▶ _Assigned task_
Provide an exact copy of the lines from the beginning of the records through the line that includes "D-Xylose ketol-isomerase |", and of no others.

▶ _Records to use_
Gut microbiome atlas model msp_0127: Pentose and glucuronate interconversions
Organism: Ruminococcus sp. CAG:353 & sp. 2789STDY5834938 (metagenomic species pangenome msp_0127)
13 reactions.
The model file names no subsystems; reactions are grouped by the subsystem or pathway that their identifiers have in BiGG, VMH, KEGG or MetaCyc.

reaction | equation | compartment | EC | gene rule | PMID
UTP:alpha-D-glucose-1-phosphate uridylyltransferase | UTP + Glucose-1-phosphate <-> PPi + UDP-glucose | cytosol | 2.7.7.9 | - | -
UDPglucose:NAD+ oxidoreductase | H2O + 2 NAD + UDP-glucose -> 2 NADH + 3 H+ + UDPglucuronate | cytosol | 1.1.1.22 | - | -
D-Xylose ketol-isomerase | Xylose <-> D-Lyxulose | cytosol | 5.3.1.5 | - | -
ATP:D-xylulose 5-phosphotransferase | ATP + D-Lyxulose -> ADP + D-Xylulose5-phosphate | cytosol | 2.7.1.17 | - | -
L-ribulose-5-phosphate 4-epimerase | L-ribulose-5-phosphate <-> D-Xylulose5-phosphate | cytosol | 5.1.3.4 | - | -
ATP:D-ribulose 5-phosphotransferase | ATP + D-Ribulose -> ADP + D-Ribulose5-phosphate | cytosol | 2.7.1.16, 2.7.1.47 | - | -
2-Dehydro-3-deoxy-D-gluconate:NAD+ 5-oxidoreductase | NADH + H+ + 2,5-Diketo-3-deoxy-D-gluconate -> NAD + 2-keto-3-deoxygluconate | cytosol | 1.1.1.125, 1.1.1.127 | - | -
L-Arabitol:NAD+ 1-oxidoreductase | NADH + H+ + L-Arabinose -> NAD + L-Lyxitol | cytosol | 1.1.1.21 | - | -
L-Arabitol:NADP+ 1-oxidoreductase | NADPH + H+ + L-Arabinose -> NADP + L-Lyxitol | cytosol | 1.1.1.21 | - | -
L-Arabinose ketol-isomerase | L-Arabinose <-> L-Ribulose | cytosol | 5.3.1.4 | - | -
ATP:L-ribulose 5-phosphotransferase | ATP + L-Ribulose -> ADP + L-ribulose-5-phosphate | cytosol | 2.7.1.16 | - | -
D-Altronate:NAD+ 3-oxidoreductase | NAD + D-Altronate <-> NADH + H+ + D-Tagaturonate | cytosol | 1.1.1.58 | - | -
rxn05122 | H2O + Digalacturonate -> 2 D-Galacturonate | cytosol | 3.2.1.67 | - | -
- Carbamate <=> Carbamoyl phosphate. ATP + Carbamate <=> ADP + Carbamoyl phosphate (R01395, EC 6.3.5.5). Catalysed by carbamoyl-phosphate synthase large subunit: Calni_1006; carbamoyl-phosphate synthase small subunit: Calni_0047.
- D-Allose 6-phosphate <=> D-Allulose 6-phosphate (R09030, EC 5.3.1.6). Catalysed by ribose 5-phosphate isomerase B: Calni_0593.
- Hydrogen selenide <=> Selenophosphoric acid. ATP + Hydrogen selenide + H2O <=> AMP + Selenophosphoric acid + Orthophosphate (R03595, EC 2.7.9.3). Catalysed by selenide, water dikinase: Calni_0805.
- Selenophosphoric acid <=> L-Selenocysteinyl-tRNA(Sec). L-Seryl-tRNA(Sec) + Selenophosphoric acid <=> L-Selenocysteinyl-tRNA(Sec) + Orthophosphate (R08219, EC 2.9.1.1). Catalysed by L-seryl-tRNA(Ser) seleniumtransferase: Calni_1103.
- Glutaminyl-tRNA <=> L-Glutamine. ATP + L-Glutamine + tRNA(Gln) <=> AMP + Diphosphate + Glutaminyl-tRNA (R03652, EC 6.1.1.18). Catalysed by glutaminyl-tRNA synthetase: Calni_0248.
- L-Glutamyl-tRNA(Gln) <=> L-Glutamate. ATP + L-Glutamate + tRNA(Gln) <=> AMP + Diphosphate + L-Glutamyl-tRNA(Gln) (R03651, EC 6.1.1.24). Catalysed by nondiscriminating glutamyl-tRNA synthetase: Calni_2047.
- 2',3'-Cyclic CMP <=> 3'-CMP. 2',3'-Cyclic CMP + H2O <=> 3'-CMP (R03929, EC 3.1.4.16). Catalysed by 2',3'-cyclic-nucleotide 2'-phosphodiesterase: Calni_0335.
- 3'-CMP <=> Cytidine. 3'-CMP + H2O <=> Cytidine + Orthophosphate (R02370, EC 3.1.3.6). Catalysed by 5'/3'-nucleotidase: 5'-nucleotidase.
- 2-Methylbut-2-enoyl-CoA <=> (S)-2-Methylbutanoyl-CoA. (S)-2-Methylbutanoyl-CoA + Acceptor <=> 2-Methylbut-2-enoyl-CoA + Reduced acceptor (R03172, EC 1.3.8.1). Catalysed by butyryl-CoA dehydrogenase: Calni_0343.
- Selenohomocysteine <=> L-Selenomethionine. Selenohomocysteine + 5-Methyltetrahydropteroyltri-L-glutamate <=> L-Selenomethionine + Tetrahydropteroyltri-L-glutamate (R09365, EC 2.1.1.13). Catalysed by 5-methyltetrahydrofolate--homocysteine methyltransferase: Calni_0247.
- L-Selenomethionine <=> Selenomethionyl-tRNA(Met). ATP + L-Selenomethionine + tRNA(Met) <=> AMP + Diphosphate + Selenomethionyl-tRNA(Met) (R04773, EC 6.1.1.10). Catalysed by methionyl-tRNA synthetase: Calni_0921.
- 2',3'-Cyclic GMP <=> Guanosine 3'-phosphate. 2',3'-Cyclic GMP + H2O <=> Guanosine 3'-phosphate (R05135, EC 3.1.4.16). Catalysed by 2',3'-cyclic-nucleotide 2'-phosphodiesterase: Calni_0335.
- Guanosine 3'-phosphate <=> Guanosine. Guanosine 3'-phosphate + H2O <=> Guanosine + Orthophosphate (R02148, EC 3.1.3.6). Catalysed by 5'/3'-nucleotidase: 5'-nucleotidase.
- Cobalt-precorrin 3 <=> Cobalt-precorrin 4. Cobalt-precorrin 3 + S-Adenosyl-L-methionine <=> Cobalt-precorrin 4 + S-Adenosyl-L-homocysteine (R05809, EC 2.1.1.131). Catalysed by precorrin-3B C17-methyltransferase / cobalt-factor III methyltransferase: Calni_2127.
- (S)-2-Aminobutanoate <=> 2-Oxobutanoate. (S)-2-Aminobutanoate + 2-Oxoglutarate <=> 2-Oxobutanoate + L-Glutamate (R10991, EC 2.6.1.42). Catalysed by branched-chain amino acid aminotransferase: Calni_0961.
- Acyl-[acyl-carrier protein] <=> Acyl phosphate. Acyl-[acyl-carrier protein] + Orthophosphate <=> Acyl phosphate + Acyl-carrier protein (R12240, EC 2.3.1.274). Catalysed by phosphate acyltransferase: Calni_1222.
- Acyl-[acyl-carrier protein] + Malonyl-[acyl-carrier protein] <=> 3-Oxoacyl-[acyl-carrier protein] + CO2 + Acyl-carrier protein (R02768, EC 2.3.1.179). Catalysed by 3-oxoacyl-[acyl-carrier-protein] synthase II: Calni_1227.

## Other genes on the map
- Calni_0818: Cytochrome-c oxidase [K00404; EC 7.1.1.9]
- Calni_0819: cytochrome c oxidase, cbb3-type, subunit II [K00405]
- Calni_1591: H+transporting two-sector ATPase B/B' subunit [K02109]
- Calni_1592: H+transporting two-sector ATPase B/B' subunit [K02109]
- Calni_1589: ATP synthase F1 subcomplex alpha subunit [K02111; EC 7.1.2.2, 7.2.2.1]
- Calni_1587: ATP synthase F1 subcomplex beta subunit [K02112; EC 7.1.2.2, 7.2.2.1]
- Calni_1590: ATP synthase F1, delta subunit [K02113]
- Calni_1586: ATP synthase F1 subcomplex epsilon subunit [K02114]
- Calni_1588: ATP synthase F1 subcomplex gamma subunit [K02115]
- Calni_1075: glycosyl transferase family 9 [K02841; EC 2.4.99.23]
- Calni_1731: Peptidoglycan glycosyltransferase [K03587; EC 3.4.16.4]
- Calni_1716: monofunctional biosynthetic peptidoglycan transglycosylase [K03814; EC 2.4.99.28]
- Calni_0553: FAD-dependent pyridine nucleotide-disulfide oxidoreductase [K03885; EC 1.6.5.9]
- Calni_0581: penicillin-binding protein transpeptidase [K05366; EC 2.4.99.28, 3.4.16.4]
- Calni_0668: penicillin-binding protein, 1A family [K05366; EC 2.4.99.28, 3.4.16.4]
- Calni_0365: peptidoglycan glycosyltransferase [K05515; EC 3.4.16.4]

## Modules complete in this genome
- Lysine biosynthesis, DAP aminotransferase pathway, aspartate => lysine (M00527)
- Valine/isoleucine biosynthesis, pyruvate => valine / 2-oxobutanoate => isoleucine (M00019)
- Cysteine biosynthesis, serine => cysteine (M00021)
- Tryptophan biosynthesis, chorismate => tryptophan (M00023)
- Ornithine biosynthesis, glutamate => ornithine (M00028)
- Adenine ribonucleotide biosynthesis, IMP => ADP,ATP (M00049)
- Guanine ribonucleotide biosynthesis, IMP => GDP,GTP (M00050)
- Pyrimidine ribonucleotide biosynthesis, UMP => UDP/UTP,CDP/CTP (M00052)
- beta-Oxidation, acyl-CoA synthesis (M00086)
- CMP-KDO biosynthesis, ribulose-5P => CMP-KDO (M00063)
- Succinate dehydrogenase, prokaryotes (M00149)
- Citrate cycle, first carbon oxidation, oxaloacetate => 2-oxoglutarate (M00010)
- Citrate cycle, second carbon oxidation, 2-oxoglutarate => oxaloacetate (M00011)
- Glycolysis, core module involving three-carbon compounds (M00002)
- Gluconeogenesis, oxaloacetate => fructose-6P (M00003)
- PRPP biosynthesis, ribose-5P => PRPP (M00005)
- Glycolysis (Embden-Meyerhof pathway), glucose => pyruvate (M00001)
- Pantothenate biosynthesis, valine/L-aspartate => pantothenate (M00119)
- Pentose phosphate pathway, non-oxidative phase, fructose-6P => ribose-5P (M00007)
- Proline biosynthesis, glutamate => proline (M00015)
- Coenzyme A biosynthesis, pantothenate => CoA (M00120)
- Biotin biosynthesis, pimeloyl-ACP/CoA => biotin (M00123)
- UDP-Glc biosynthesis, Glc => UDP-Glc (M00549)
- Isoleucine biosynthesis, threonine => 2-oxobutanoate => isoleucine (M00570)
- Pimeloyl-ACP biosynthesis, BioC-BioH pathway, malonyl-ACP => pimeloyl-ACP (M00572)
- F-type ATPase, prokaryotes and chloroplasts (M00157)
- Phosphate acetyltransferase-acetate kinase pathway, acetyl-CoA => acetate (M00579)
- Leucine biosynthesis, 2-oxoisovalerate => 2-oxoisocaproate (M00432)
- Fatty acid biosynthesis, initiation (M00082)
- Fatty acid biosynthesis, elongation (M00083)
- Pyruvate oxidation, pyruvate => acetyl-CoA (M00307)
- Phosphatidylethanolamine (PE) biosynthesis, PA => PS => PE (M00093)
- CAM (Crassulacean acid metabolism), light (M00169)
- Nitrogen fixation, nitrogen => ammonia (M00175)
- Arginine biosynthesis, ornithine => arginine (M00844)
- dTDP-L-Rha biosynthesis, Glc-1P => dTDP-L-Rha (M00793)
- Proline degradation, proline => glutamate (M00970)
- UDP-GlcNAc biosynthesis, prokaryotes, Fru-6P => UDP-GlcNAc (M00909)
- UDP-MurNAc biosynthesis, Fru-6P => UDP-MurNAc (M00995)
- GDP-L-Fuc biosynthesis, GDP-Man => GDP-L-Fuc (M01016)
- UDP-GlcA/GalA biosynthesis, UDP-Glc => UDP-GlcA => UDP-GalA (M00999)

▶ _Worked solution_
Gut microbiome atlas model msp_0127: Pentose and glucuronate interconversions
Organism: Ruminococcus sp. CAG:353 & sp. 2789STDY5834938 (metagenomic species pangenome msp_0127)
13 reactions.
The model file names no subsystems; reactions are grouped by the subsystem or pathway that their identifiers have in BiGG, VMH, KEGG or MetaCyc.

reaction | equation | compartment | EC | gene rule | PMID
UTP:alpha-D-glucose-1-phosphate uridylyltransferase | UTP + Glucose-1-phosphate <-> PPi + UDP-glucose | cytosol | 2.7.7.9 | - | -
UDPglucose:NAD+ oxidoreductase | H2O + 2 NAD + UDP-glucose -> 2 NADH + 3 H+ + UDPglucuronate | cytosol | 1.1.1.22 | - | -
D-Xylose ketol-isomerase | Xylose <-> D-Lyxulose | cytosol | 5.3.1.5 | - | -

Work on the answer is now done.